以下の記事内ではスピードマスターを「スピマス」、手巻きスピマスのスピードマスター ムーンウォッチ プロフェッショナルを「スピマスプロ」と表記しています。

俺とスピマス 後編


前編でスピマスプロ以外のスピマスでは「スピマス欲しい気分」が満たされないと書きました。
しかしだからと言って即「よっしゃスピマスプロ買うか」とはなりません。ここで個人的に思うスピマスのふたつめの弱点、「値段の割に高級感がない」ことが壁になってくるのです。

スピマスプロのロマンは「変わらない」からこそ。しかしそれは同時に「パッと見が1960年代の時計」ということです。ましてや元々その実用性こそがNASAに評価されて採用になったわけですから、ラグジュアリー感など皆無。

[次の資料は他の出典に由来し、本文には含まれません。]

Pathway: Folate biosynthesis - Vibrio sp. sp1
KEGG pathway vip00790
Organism: Vibrio sp. sp1 (Prokaryotes > Bacteria > other Gammaproteobacteria > Vibrio)
Class: Metabolism > Metabolism of cofactors and vitamins

## Tetrahydrofolate biosynthesis, GTP => THF (module M00126, complete in this genome)
Step 1: GTP => Formamidopyrimidine nucleoside triphosphate. GTP + H2O <=> Formamidopyrimidine nucleoside triphosphate (R00428, EC 3.5.4.16). Catalysed by GTP cyclohydrolase IA: folE (H9L11_22775).
Step 2: Formamidopyrimidine nucleoside triphosphate => 2,5-Diaminopyrimidine nucleoside triphosphate. Formamidopyrimidine nucleoside triphosphate + H2O <=> 2,5-Diaminopyrimidine nucleoside triphosphate + Formate (R05046, EC 3.5.4.16). Catalysed by GTP cyclohydrolase IA: folE.
Step 3: 2,5-Diaminopyrimidine nucleoside triphosphate <=> 2,5-Diamino-6-(5'-triphosphoryl-3',4'-trihydroxy-2'-oxopentyl)-amino-4-oxopyrimidine (R05048, EC 3.5.4.16). Catalysed by GTP cyclohydrolase IA: folE.
Step 4: 2,5-Diamino-6-(5'-triphosphoryl-3',4'-trihydroxy-2'-oxopentyl)-amino-4-oxopyrimidine => 7,8-Dihydroneopterin 3'-triphosphate. 7,8-Dihydroneopterin 3'-triphosphate + H2O <=> 2,5-Diamino-6-(5'-triphosphoryl-3',4'-trihydroxy-2'-oxopentyl)-amino-4-oxopyrimidine (R04639, EC 3.5.4.16). Catalysed by GTP cyclohydrolase IA: folE.
Step 5: 7,8-Dihydroneopterin 3'-triphosphate => Dihydroneopterin phosphate. 7,8-Dihydroneopterin 3'-triphosphate + H2O <=> Dihydroneopterin phosphate + Diphosphate (R04638, EC 3.6.1.67). Catalysed by dihydroneopterin triphosphate diphosphatase: H9L11_21725.
Step 6: Dihydroneopterin phosphate => 7,8-Dihydroneopterin. Reaction R04621. No gene of this genome is placed on this step.
- Alternative to steps 5-6: 7,8-Dihydroneopterin 3'-triphosphate => 7,8-Dihydroneopterin. 7,8-Dihydroneopterin 3'-triphosphate + 3 H2O <=> 7,8-Dihydroneopterin + 3 Orthophosphate (R04620, EC 3.1.3.1). Catalysed by alkaline phosphatase: H9L11_01970; alkaline phosphatase D: family.
Step 7: 7,8-Dihydroneopterin => 6-(Hydroxymethyl)-7,8-dihydropterin. 7,8-Dihydroneopterin <=> Glycolaldehyde + 6-(Hydroxymethyl)-7,8-dihydropterin (R03504, EC 4.1.2.25). Catalysed by 7,8-dihydroneopterin aldolase/epimerase/oxygenase: folB (H9L11_08875).
Step 8: 6-(Hydroxymethyl)-7,8-dihydropterin => 6-Hydroxymethyl-7,8-dihydropterin diphosphate. ATP + 6-(Hydroxymethyl)-7,8-dihydropterin <=> AMP + 6-Hydroxymethyl-7,8-dihydropterin diphosphate (R03503, EC 2.7.6.3). Catalysed by 2-amino-4-hydroxy-6-hydroxymethyldihydropteridine diphosphokinase: folK (H9L11_03590), folK (H9L11_08880).
Step 9: From the product of step 7: 6-(Hydroxymethyl)-7,8-dihydropterin => Dihydropteroate. 6-(Hydroxymethyl)-7,8-dihydropterin + 4-Aminobenzoate <=> Dihydropteroate + H2O (R03066, EC 2.5.1.15). Catalysed by dihydropteroate synthase: folP (H9L11_03385); dihydropteroate synthase type 2: sul2 (H9L11_10070).
Step 10: From the product of step 8: 6-Hydroxymethyl-7,8-dihydropterin diphosphate => Dihydropteroate. 6-Hydroxymethyl-7,8-dihydropterin diphosphate + 4-Aminobenzoate <=> Diphosphate + Dihydropteroate (R03067, EC 2.5.1.15). Catalysed by dihydropteroate synthase: folP; dihydropteroate synthase type 2: sul2.
Step 11: Dihydropteroate => Dihydrofolate. ATP + Dihydropteroate + L-Glutamate <=> ADP + Orthophosphate + Dihydrofolate (R02237, EC 6.3.2.12, 6.3.2.17). Catalysed by dihydrofolate synthase / folylpolyglutamate synthase: folC (H9L11_02065).
Step 12: Dihydrofolate <=> Tetrahydrofolate. Tetrahydrofolate + NAD+ <=> Dihydrofolate + NADH + H+ (R00936, EC 1.5.1.3). Catalysed by dihydrofolate reductase: folA (H9L11_08630), H9L11_10025. Alternatively: Tetrahydrofolate + NADP+ <=> Dihydrofolate + NADPH + H+ (R00939, EC 1.5.1.3). Catalysed by dihydrofolate reductase: folA, H9L11_10025.

## PreQ1 biosynthesis, GTP => 7-Aminomethyl-7-deazaguanine (module M00988, complete in this genome)
Step 1: GTP => Formamidopyrimidine nucleoside triphosphate. Reaction R00428 (folE), as in step 1 of module M00126.
Step 2: Formamidopyrimidine nucleoside triphosphate => 2,5-Diaminopyrimidine nucleoside triphosphate. Reaction R05046 (folE), as in step 2 of module M00126.
Step 3: 2,5-Diaminopyrimidine nucleoside triphosphate => 2,5-Diamino-6-(5'-triphosphoryl-3',4'-trihydroxy-2'-oxopentyl)-amino-4-oxopyrimidine. Reaction R05048 (folE), as in step 3 of module M00126.
Step 4: 2,5-Diamino-6-(5'-triphosphoryl-3',4'-trihydroxy-2'-oxopentyl)-amino-4-oxopyrimidine => 7,8-Dihydroneopterin 3'-triphosphate. Reaction R04639 (folE), as in step 4 of module M00126.
Step 5: 7,8-Dihydroneopterin 3'-triphosphate => 6-Carboxy-5,6,7,8-tetrahydropterin. 7,8-Dihydroneopterin 3'-triphosphate + H2O <=> 6-Carboxy-5,6,7,8-tetrahydropterin + Acetaldehyde + Triphosphate (R09959, EC 4.1.2.50). Catalysed by 6-pyruvoyltetrahydropterin/6-carboxytetrahydropterin synthase: queD (H9L11_00675).
Step 6: 6-Carboxy-5,6,7,8-tetrahydropterin => 7-Carboxy-7-carbaguanine. 6-Carboxy-5,6,7,8-tetrahydropterin <=> 7-Carboxy-7-carbaguanine + Ammonia (R10002, EC 4.3.99.3). Catalysed by 7-carboxy-7-deazaguanine synthase: queE (H9L11_15380).
Step 7: 7-Carboxy-7-carbaguanine => 7-Cyano-7-carbaguanine. 2 ATP + Ammonia + 7-Carboxy-7-carbaguanine <=> 2 AMP + 2 Diphosphate + 7-Cyano-7-carbaguanine (R09978, EC 6.3.4.20). Catalysed by 7-cyano-7-deazaguanine synthase: queC (H9L11_15375).
Step 8: 7-Cyano-7-carbaguanine => 7-Aminomethyl-7-carbaguanine. 7-Aminomethyl-7-carbaguanine + 2 NADP+ <=> 7-Cyano-7-carbaguanine + 2 NADPH + 2 H+ (R07605, EC 1.7.1.13). Catalysed by 7-cyano-7-deazaguanine reductase: queF (H9L11_10505).

## Molybdenum cofactor biosynthesis, GTP => molybdenum cofactor (module M00880, complete in this genome)
Step 1: GTP => (8S)-3',8-Cyclo-7,8-dihydroguanosine 5'-triphosphate. GTP + S-Adenosyl-L-methionine + Reduced acceptor <=> (8S)-3',8-Cyclo-7,8-dihydroguanosine 5'-triphosphate + 5'-Deoxyadenosine + L-Methionine + Acceptor (R09394, EC 4.1.99.22). Catalysed by GTP 3',8-cyclase: moaA (H9L11_01695).
Step 2: (8S)-3',8-Cyclo-7,8-dihydroguanosine 5'-triphosphate => Precursor Z. (8S)-3',8-Cyclo-7,8-dihydroguanosine 5'-triphosphate + H2O <=> Precursor Z + Diphosphate (R11372, EC 4.6.1.17). Catalysed by cyclic pyranopterin monophosphate synthase: moaC (H9L11_01685).
Step 3: Precursor Z => Molybdopterin. Precursor Z + 2 Thiocarboxy-[sulfur-carrier protein] <=> Molybdopterin + 2 Sulfur-carrier protein (R09395, EC 2.8.1.12). Catalysed by molybdopterin synthase catalytic subunit: moaE (H9L11_01675).
Step 4: Molybdopterin => Adenylated molybdopterin. ATP + Molybdopterin <=> Diphosphate + Adenylated molybdopterin (R09726, EC 2.7.7.75). Catalysed by molybdopterin adenylyltransferase: moaB (H9L11_01690).
Step 5: Adenylated molybdopterin => Molybdoenzyme molybdenum cofactor. Adenylated molybdopterin + Molybdate <=> Molybdoenzyme molybdenum cofactor + AMP + H2O (R09735, EC 2.10.1.1). Catalysed by molybdopterin molybdotransferase: H9L11_14510, moeA (H9L11_22780).

## Further reactions
- GTP => 2,5-Diamino-6-(5-phospho-D-ribosylamino)pyrimidin-4(3H)-one. GTP + 4 H2O <=> Formate + 2,5-Diamino-6-(5-phospho-D-ribosylamino)pyrimidin-4(3H)-one + 2 Orthophosphate (R00425, EC 3.5.4.25). Catalysed by GTP cyclohydrolase II: H9L11_00815, ribA (H9L11_17180); 3,4-dihydroxy 2-butanone 4-phosphate synthase / GTP cyclohydrolase II: H9L11_10410.
- 7,8-Dihydroneopterin 3'-triphosphate => 6-Pyruvoyltetrahydropterin. 7,8-Dihydroneopterin 3'-triphosphate <=> 6-Pyruvoyltetrahydropterin + Triphosphate (R04286, EC 4.2.3.12). Catalysed by 6-pyruvoyltetrahydropterin/6-carboxytetrahydropterin synthase: queD.
- 7,8-Dihydroneopterin => 7,8-Dihydroxanthopterin. 7,8-Dihydroneopterin + Oxygen <=> 7,8-Dihydroxanthopterin + Formate + Glycolaldehyde (R11037, EC 1.13.11.81). Catalysed by 7,8-dihydroneopterin aldolase/epimerase/oxygenase: folB.
- 7,8-Dihydroneopterin <=> 7,8-Dihydromonapterin (R11073, EC 5.1.99.8). Catalysed by 7,8-dihydroneopterin aldolase/epimerase/oxygenase: folB.
- Dihydrofolate <=> Folate. Dihydrofolate + NAD+ <=> Folate + NADH + H+ (R02235, EC 1.5.1.3). Catalysed by dihydrofolate reductase: folA, H9L11_10025.
- Folate => Tetrahydrofolate. Tetrahydrofolate + 2 NAD+ <=> Folate + 2 NADH + 2 H+ (R00937, EC 1.5.1.3). Catalysed by dihydrofolate reductase: folA, H9L11_10025.
- Tetrahydrofolate <=> THF-L-glutamate. ATP + Tetrahydrofolate + L-Glutamate <=> ADP + Orthophosphate + THF-L-glutamate (R00942, EC 6.3.2.17). Catalysed by dihydrofolate synthase / folylpolyglutamate synthase: folC.
- Folate => Tetrahydrofolate. Tetrahydrofolate + 2 NADP+ <=> Folate + 2 NADPH + 2 H+ (R00940, EC 1.5.1.3). Catalysed by dihydrofolate reductase: folA, H9L11_10025.
- Dihydrofolate <=> Folate. Dihydrofolate + NADP+ <=> Folate + NADPH + H+ (R02236, EC 1.5.1.3). Catalysed by dihydrofolate reductase: folA, H9L11_10025.
- Tetrahydrobiopterin => 4a-Hydroxytetrahydrobiopterin. L-Phenylalanine + Tetrahydrobiopterin + Oxygen <=> L-Tyrosine + 4a-Hydroxytetrahydrobiopterin (R07211, EC 1.14.16.1). Catalysed by phenylalanine-4-hydroxylase: H9L11_19745.
- 4a-Hydroxytetrahydrobiopterin => Dihydrobiopterin. 4a-Hydroxytetrahydrobiopterin <=> Dihydrobiopterin + H2O (R04734, EC 4.2.1.96). Catalysed by 4a-hydroxytetrahydrobiopterin dehydratase: H9L11_19750.
- 7,8-Dihydrobiopterin => Tetrahydrobiopterin. Tetrahydrobiopterin + NADP+ <=> 7,8-Dihydrobiopterin + NADPH + H+ (R11765, EC 1.5.1.3). Catalysed by dihydrofolate reductase: folA, H9L11_10025.
- Molybdoenzyme molybdenum cofactor => Guanylyl molybdenum cofactor. Molybdoenzyme molybdenum cofactor + GTP <=> Guanylyl molybdenum cofactor + Diphosphate (R11581, EC 2.7.7.77). Catalysed by molybdenum cofactor guanylyltransferase: mobA (H9L11_14515).
- Chorismate => 4-Amino-4-deoxychorismate. Chorismate + L-Glutamine <=> 4-Amino-4-deoxychorismate + L-Glutamate (R01716, EC 2.6.1.85). Catalysed by para-aminobenzoate synthetase component II: H9L11_05200; para-aminobenzoate synthetase component I: pabB (H9L11_00635).
- 4-Amino-4-deoxychorismate => 4-Aminobenzoate. 4-Amino-4-deoxychorismate <=> 4-Aminobenzoate + Pyruvate (R05553, EC 4.1.3.38). Catalysed by 4-amino-4-deoxychorismate lyase: pabC (H9L11_01460).
- THF-polyglutamate <=> THF-polyglutamate. ATP + THF-polyglutamate(n) + L-Glutamate <=> ADP + Orthophosphate + THF-polyglutamate(n+1) (R04241, EC 6.3.2.17). Catalysed by dihydrofolate synthase / folylpolyglutamate synthase: folC.

## Other genes on the map
- H9L11_13150: alkaline phosphatase
- [EC:3.1.3.1]
- H9L11_10040

## Modules complete in this genome
- Tetrahydrofolate biosynthesis, GTP => THF (M00126)
- Molybdenum cofactor biosynthesis, GTP => molybdenum cofactor (M00880)
- PreQ1 biosynthesis, GTP => 7-Aminomethyl-7-deazaguanine (M00988)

マットな黒文字盤に白い夜光のインデックスと針という視認性を最大限に高めるデザインには煌めきも艶やかさもありません。(このあたり、Sinn103の記事で書いたことと共通していますね)

書いていて気づきましたが、グランドセイコーの真逆。
GSの特徴である立体感あるインデックスも多面カットの針も深みのある光沢をたたえた文字盤も、すべてスピマスプロに加えたら単なる蛇足であり原理主義者の逆鱗に触れます。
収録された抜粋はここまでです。